What is needed
In the listing below, find the line that contains "Class: Glycan metabolism." and the line that contains "Member: protein xylosyltransferase". Quote both and every line between them, exactly, and nothing more.

Information supplied
Chondroitin sulfate biosynthesis in Thalassiosira pseudonana

Class: Glycan metabolism. Proteins placed by automatic annotation (unreviewed entries).

Member: protein xylosyltransferase (EC 2.4.2.26). Genes: THAPSDRAFT_9792 (B8CCB0), THAPSDRAFT_bd950 (B8LEP4)
  L-seryl-[protein] + UDP-alpha-D-xylose = 3-O-(beta-D-xylosyl)-L-seryl-[protein] + UDP + H(+) [RHEA:50192]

The answer
Class: Glycan metabolism. Proteins placed by automatic annotation (unreviewed entries).

Member: protein xylosyltransferase (EC 2.4.2.26). Genes: THAPSDRAFT_9792 (B8CCB0), THAPSDRAFT_bd950 (B8LEP4)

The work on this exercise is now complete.